The most likely result will simply be that, lacking foreign aid, Ukraine will declare low taxes in various war-torn regions and wait for investors to come and build — a solution already proposed by various mayors. No doubt, Western countries’ promises to rebuild Ukraine will also bring some impressive show projects. To give an example of how serious these proposals look, Estonia has promised to rebuild Zhytomyr region, which is only 33 percent smaller than Estonia itself.
This perspective was made explicit on July 7, when Ukraine’s government unveiled its plan for how a hypothetical $750 billion could be used to reconstruct the economy. Apparently, $200-$250 billion will come from foreign grants and $200-$300 billion from foreign loans. Further, $250 billion will come from private investors, who the government clearly believes will be desperate to invest in a country destroyed by war that is spending only $5 billion of its reconstruction fund on education. The fact that another $5 billion will be spent on “improving the business environment” (further liberalizing labor law?) and $200 million on anti-corruption organs and the “corporatization of state enterprises” further goes to show the depth of the government’s faith in the power of the free market.
While the plan does involve rebuilding infrastructure, nothing is said about any state-led reconstruction of Ukraine’s industrial complex. No doubt, it is assumed that “efficient private investors” will accomplish this with gusto. If they don’t, Ukraine’s final transformation into a deindustrialized source for agricultural goods and labor power is simply natural — and in accordance with liberal principles of each nation’s comparative advantage.
Instead of effective wartime interventions, the government sticks to its old formula of justifying present sacrifices in the name of promised EU prosperity. Worsening labor conditions, the “Europeanization” of gas prices (but with Ukrainian wages), the central bank’s “independence” from “its” country’s national interests — all this is justified in the name of the shining European Future, or rather, possibly receiving the marginal status EU-candidate country Turkey has had for decades. Ukrainian and international media never cease to remind us that this war is being fought in the name of Ukraine’s “European Future” — and what are these economic sacrifices compared to all the blood being shed for this “grand ideal”?

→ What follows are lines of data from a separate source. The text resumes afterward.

  Glutaminyl-tRNA <=> L-Glutamyl-tRNA(Gln). Glutaminyl-tRNA + L-Glutamate + Orthophosphate + ADP <=> L-Glutamyl-tRNA(Gln) + L-Glutamine + ATP + H2O (R03905, EC 6.3.5.7). Catalysed by aspartyl-tRNA(Asn)/glutamyl-tRNA(Gln) amidotransferase subunit A: gatA (BSL056_03395); aspartyl-tRNA(Asn)/glutamyl-tRNA(Gln) amidotransferase subunit B: BSL056_03400; aspartyl-tRNA(Asn)/glutamyl-tRNA(Gln) amidotransferase subunit C: BSL056_03390.
  L-Glutamyl-tRNA(Gln) <=> L-Glutamate. ATP + L-Glutamate + tRNA(Gln) <=> AMP + Diphosphate + L-Glutamyl-tRNA(Gln) (R03651, EC 6.1.1.24). Catalysed by nondiscriminating glutamyl-tRNA synthetase: BSL056_00620.
  2',3'-Cyclic CMP <=> 3'-CMP. 2',3'-Cyclic CMP + H2O <=> 3'-CMP (R03929, EC 3.1.4.16). Catalysed by 2',3'-cyclic-nucleotide 2'-phosphodiesterase / 3'-nucleotidase / 5'-nucleotidase: cpdB; 2',3'-cyclic-nucleotide 2'-phosphodiesterase: BSL056_08310.
  3'-CMP <=> Cytidine. 3'-CMP + H2O <=> Cytidine + Orthophosphate (R02370, EC 3.1.3.6). Catalysed by 2',3'-cyclic-nucleotide 2'-phosphodiesterase / 3'-nucleotidase / 5'-nucleotidase: cpdB.
  alpha-D-Galactosyl-(1->4)-beta-D-galactosyl-(1->4)-beta-D-glucosyl-(1<->1)-ceramide <=> Lactosylceramide. alpha-D-Galactosyl-(1->4)-beta-D-galactosyl-(1->4)-beta-D-glucosyl-(1<->1)-ceramide + H2O <=> D-Galactose + Lactosylceramide (R03618, EC 3.2.1.22). Catalysed by alpha-galactosidase: BSL056_09900.
  5-Hydroxyindoleacetaldehyde <=> 5-Hydroxyindoleacetate. 5-Hydroxyindoleacetaldehyde + NAD+ + H2O <=> 5-Hydroxyindoleacetate + H+ + NADH (R04903, EC 1.2.1.3). Catalysed by aldehyde dehydrogenase (NAD+): BSL056_10030, BSL056_10470, BSL056_18825.
  L-Selenocysteine <=> L-Selenocystathionine. O-Phosphorylhomoserine + L-Selenocysteine <=> L-Selenocystathionine + Orthophosphate (R04944, EC 2.5.1.48). Catalysed by cystathionine gamma-synthase: BSL056_05865.
  L-Selenocystathionine <=> Selenohomocysteine. L-Selenocystathionine + H2O <=> Selenohomocysteine + Ammonia + Pyruvate (R04941, EC 4.4.1.13). Catalysed by cysteine-S-conjugate beta-lyase: BSL056_05870; cysteine-S-conjugate beta-lyase: BSL056_15885.
  Selenohomocysteine <=> L-Selenomethionine. Selenohomocysteine + 5-Methyltetrahydropteroyltri-L-glutamate <=> L-Selenomethionine + Tetrahydropteroyltri-L-glutamate (R09365, EC 2.1.1.13, 2.1.1.14). Catalysed by 5-methyltetrahydrofolate--homocysteine methyltransferase: BSL056_05430; 5-methyltetrahydropteroyltriglutamate--homocysteine methyltransferase: BSL056_06400; methionine synthase / methylenetetrahydrofolate reductase (NADH): BSL056_05435.
  L-Selenomethionine <=> Selenomethionyl-tRNA(Met). ATP + L-Selenomethionine + tRNA(Met) <=> AMP + Diphosphate + Selenomethionyl-tRNA(Met) (R04773, EC 6.1.1.10). Catalysed by methionyl-tRNA synthetase: BSL056_00265.
  L-Selenocysteine <=> L-Selenocystathionine. O-Succinyl-L-homoserine + L-Selenocysteine <=> L-Selenocystathionine + Succinate (R04946, EC 2.5.1.48). Catalysed by cystathionine gamma-synthase: BSL056_05865.
  2',3'-Cyclic GMP <=> Guanosine 3'-phosphate. 2',3'-Cyclic GMP + H2O <=> Guanosine 3'-phosphate (R05135, EC 3.1.4.16). Catalysed by 2',3'-cyclic-nucleotide 2'-phosphodiesterase / 3'-nucleotidase / 5'-nucleotidase: cpdB; 2',3'-cyclic-nucleotide 2'-phosphodiesterase: BSL056_08310.
  Guanosine 3'-phosphate <=> Guanosine. Guanosine 3'-phosphate + H2O <=> Guanosine + Orthophosphate (R02148, EC 3.1.3.6). Catalysed by 2',3'-cyclic-nucleotide 2'-phosphodiesterase / 3'-nucleotidase / 5'-nucleotidase: cpdB.
  trans-3-Chloroacrylic acid <=> trans-3-Chloroallyl aldehyde. trans-3-Chloroallyl aldehyde + H2O <=> trans-3-Chloroacrylic acid + 2 H+ (R05237, EC 1.2.1.3). Catalysed by aldehyde dehydrogenase (NAD+): BSL056_10030, BSL056_10470, BSL056_18825.
  trans-3-Chloroallyl aldehyde <=> trans-3-Chloro-2-propene-1-ol. trans-3-Chloro-2-propene-1-ol + NAD+ <=> trans-3-Chloroallyl aldehyde + NADH + H+ (R05233, EC 1.1.1.1). Catalysed by S-(hydroxymethyl)glutathione dehydrogenase / alcohol dehydrogenase: BSL056_01460.
  cis-3-Chloroacrylic acid <=> cis-3-Chloroallyl aldehyde. cis-3-Chloroallyl aldehyde + H2O <=> cis-3-Chloroacrylic acid + 2 H+ (R05238, EC 1.2.1.3). Catalysed by aldehyde dehydrogenase (NAD+): BSL056_10030, BSL056_10470, BSL056_18825.
  cis-3-Chloroallyl aldehyde <=> cis-3-Chloro-2-propene-1-ol. cis-3-Chloro-2-propene-1-ol + NAD+ <=> cis-3-Chloroallyl aldehyde + NADH + H+ (R05234, EC 1.1.1.1). Catalysed by S-(hydroxymethyl)glutathione dehydrogenase / alcohol dehydrogenase: BSL056_01460.
  Chloroacetic acid <=> Chloroacetaldehyde. Chloroacetaldehyde + NAD+ + H2O <=> Chloroacetic acid + NADH + H+ (R05286, EC 1.2.1.3). Catalysed by aldehyde dehydrogenase (NAD+): BSL056_10030, BSL056_10470, BSL056_18825.
  4-Chlorocatechol <=> 5-Chloro-2-hydroxymuconic semialdehyde. 4-Chlorocatechol + Oxygen <=> 5-Chloro-2-hydroxymuconic semialdehyde (R05406, EC 1.13.11.2). Catalysed by catechol 2,3-dioxygenase: BSL056_19255.
  D-Galactarate <=> 5-Dehydro-4-deoxy-D-glucarate. D-Galactarate <=> 5-Dehydro-4-deoxy-D-glucarate + H2O (R05608, EC 4.2.1.42). Catalysed by galactarate dehydratase: BSL056_04725.
  D-Sorbitol <=> Sorbitol 6-phosphate. Protein N(pi)-phospho-L-histidine + D-Sorbitol <=> Protein histidine + Sorbitol 6-phosphate (R05820, EC 2.7.1.198). Catalysed by glucitol/sorbitol PTS system EIIA component: BSL056_07455; glucitol/sorbitol PTS system EIIB component: BSL056_07450; glucitol/sorbitol PTS system EIIC component: BSL056_07445.
  (R,R)-Tartaric acid <=> 2-Hydroxy-3-oxosuccinate. (R,R)-Tartaric acid + NAD+ <=> 2-Hydroxy-3-oxosuccinate + NADH + H+ (R06180, EC 1.1.1.93). Catalysed by tartrate dehydrogenase/decarboxylase / D-malate dehydrogenase: BSL056_02310.
  (R)-Lipoate <=> Lipoyl-AMP. ATP + (R)-Lipoate <=> Diphosphate + Lipoyl-AMP (R07770, EC 6.3.1.20). Catalysed by lipoate---protein ligase: BSL056_05130.
  scyllo-Inositol <=> 2,4,6/3,5-Pentahydroxycyclohexanone. scyllo-Inositol + NADP+ <=> 2,4,6/3,5-Pentahydroxycyclohexanone + NADPH + H+ (R09954, EC 1.1.1.-). Catalysed by scyllo-inositol 2-dehydrogenase (NADP+): BSL056_15760, BSL056_19550.
  (S)-2-Aminobutanoate <=> 2-Oxobutanoate. (S)-2-Aminobutanoate + 2-Oxoglutarate <=> 2-Oxobutanoate + L-Glutamate (R10991, EC 2.6.1.42). Catalysed by branched-chain amino acid aminotransferase: BSL056_13800, BSL056_19090.
  (R)-Lipoate <=> Enzyme N6-(lipoyl)lysine. ATP + (R)-Lipoate + [Lipoyl-carrier protein]-L-lysine <=> Protein N6-(lipoyl)lysine + AMP + Diphosphate (R11143, EC 6.3.1.20). Catalysed by lipoate---protein ligase: BSL056_05130.
  Acyl-[acyl-carrier protein] <=> Acyl phosphate. Acyl-[acyl-carrier protein] + Orthophosphate <=> Acyl phosphate + Acyl-carrier protein (R12240, EC 2.3.1.274). Catalysed by phosphate acyltransferase: BSL056_07735.
  (R)-Lipoate <=> Lipoylprotein. ATP + (R)-Lipoate + Glycine cleavage system H <=> Lipoylprotein + AMP + Diphosphate (R12433, EC 6.3.1.20). Catalysed by lipoate---protein ligase: BSL056_05130.
  Dihydrolipoate <=> Dihydrolipoyl-AMP. ATP + Dihydrolipoate <=> Dihydrolipoyl-AMP + Diphosphate (R12434). Catalysed by lipoate---protein ligase: BSL056_05130.
  Acyl-[acyl-carrier protein] + Malonyl-[acyl-carrier protein] <=> 3-Oxoacyl-[acyl-carrier protein] + CO2 + Acyl-carrier protein (R02768, EC 2.3.1.179). Catalysed by 3-oxoacyl-[acyl-carrier-protein] synthase II: BSL056_01200, BSL056_05590.

Other genes on the map
  BSL056_18320: F0F1 ATP synthase subunit A [K02108]
  BSL056_18310: ATP synthase F0 subunit B [K02109]
  BSL056_18315: F0F1 ATP synthase subunit C [K02110]
  BSL056_18300: F0F1 ATP synthase subunit alpha [K02111; EC 7.1.2.2, 7.2.2.1]
  BSL056_18290: F0F1 ATP synthase subunit beta [K02112; EC 7.1.2.2, 7.2.2.1]
  BSL056_18305: F0F1 ATP synthase subunit delta [K02113]
  BSL056_18285: F0F1 ATP synthase subunit epsilon [K02114]
  BSL056_18295: F0F1 ATP synthase subunit gamma [K02115]
  BSL056_07195: cytochrome c oxidase subunit I [K02274; EC 7.1.1.9]
  BSL056_07190: cytochrome c oxidase subunit II [K02275; EC 7.1.1.9]
  BSL056_07200: cytochrome (ubi)quinol oxidase subunit III [K02276; EC 7.1.1.9]
  BSL056_07205: cytochrome c oxidase subunit IVB [K02277; EC 7.1.1.9]
  BSL056_17445: glucosamine-6-phosphate deaminase [K02564; EC 3.5.99.6]
  BSL056_16180: FAD-dependent oxidoreductase [K03885; EC 1.6.5.9]
  BSL056_16215: FAD-dependent oxidoreductase [K03885; EC 1.6.5.9]
  BSL056_11120: menaquinol-cytochrome C reductase [K03886; EC 7.1.1.8]
  BSL056_11115: cytochrome b6 [K03887; EC 7.1.1.8]
  BSL056_11110: cytochrome C oxidase Cbb3 [K03888; EC 7.1.1.8]
  BSL056_11005: peptidase [K05366; EC 2.4.99.28, 3.4.16.4]
  BSL056_00075: D-alanyl-D-alanine carboxypeptidase [K07258; EC 3.4.16.4]
  BSL056_11450: D-alanyl-D-alanine carboxypeptidase [K07258; EC 3.4.16.4]
  BSL056_11590: D-alanyl-D-alanine carboxypeptidase [K07258; EC 3.4.16.4]
  BSL056_10195: D-alanyl-D-alanine carboxypeptidase/D-alanyl-D-alanine-endopeptidase [K07259; EC 3.4.16.4, 3.4.21.-]
  BSL056_10600: peptidase M15 [K07260; EC 3.4.17.14]
  BSL056_07345: stage V sporulation protein D [K08384]
  BSL056_07335: penicillin-binding protein [K08724]
  BSL056_15160: phytoene dehydrogenase [K10210; EC 1.14.99.44]
  BSL056_05080: penicillin-binding protein [K12555; EC 2.4.99.28, 3.4.16.4]
  BSL056_03780: Crp/Fnr family transcriptional regulator [K16937; EC 1.8.5.2]
  BSL056_15910: penicillin-binding protein [K18770; EC 2.4.99.28, 3.4.16.4]
  BSL056_18555: monofunctional biosynthetic peptidoglycan transglycosylase [K21464; EC 2.4.99.28, 3.4.16.4]
  BSL056_12335: penicillin-binding protein [K21465]
  BSL056_06710: penicillin-binding protein [K21466]
  BSL056_01015: penicillin binding protein PBP4B [K21469; EC 3.4.16.4]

The EU has plenty of interest in keeping up the illusion of Ukraine’s “European integration.” In the global context, the EU is increasingly economically vulnerable, with high wages and much higher energy costs due to sanctions on Russia. Many European countries have in recent decades become increasingly reliant on Ukrainian migrant workers, many of them driven out of Ukraine precisely because of the unemployment and low wages created by the EU’s wise reforms. According to Poland’s central bank, 11 percent of Poland’s GDP growth from 2015 to 2020 owed to Ukrainian migrants. Unsurprisingly, Poland has always been among the most active in encouraging Ukraine’s “Western civilizational choice,” with Polish diplomats being the first at Maidan Square in 2013. Interestingly, the Ukrainian government’s $750 billion reconstruction plan includes a high-speed train from Ukraine to Poland.
Much of US lend-lease aid is going toward preparing the EU to accommodate Ukrainian migrants. By paying for housing, language education, and budget benefits, many of the refugees will choose to stay and work in the EU. What this means is that this aspect of aid “for Ukraine” is subsidizing the integration of a cheap, educated workforce that will not return to or earn money in Ukraine. Unlike previous migration to the EU, where a single family member left and sent back taxable money to Ukraine, this form of migration involves entire families that are becoming taxpaying citizens of foreign countries. While the national bank facilitates the flight of money capital, the “Western partners” do their best to facilitate the flight of human capital.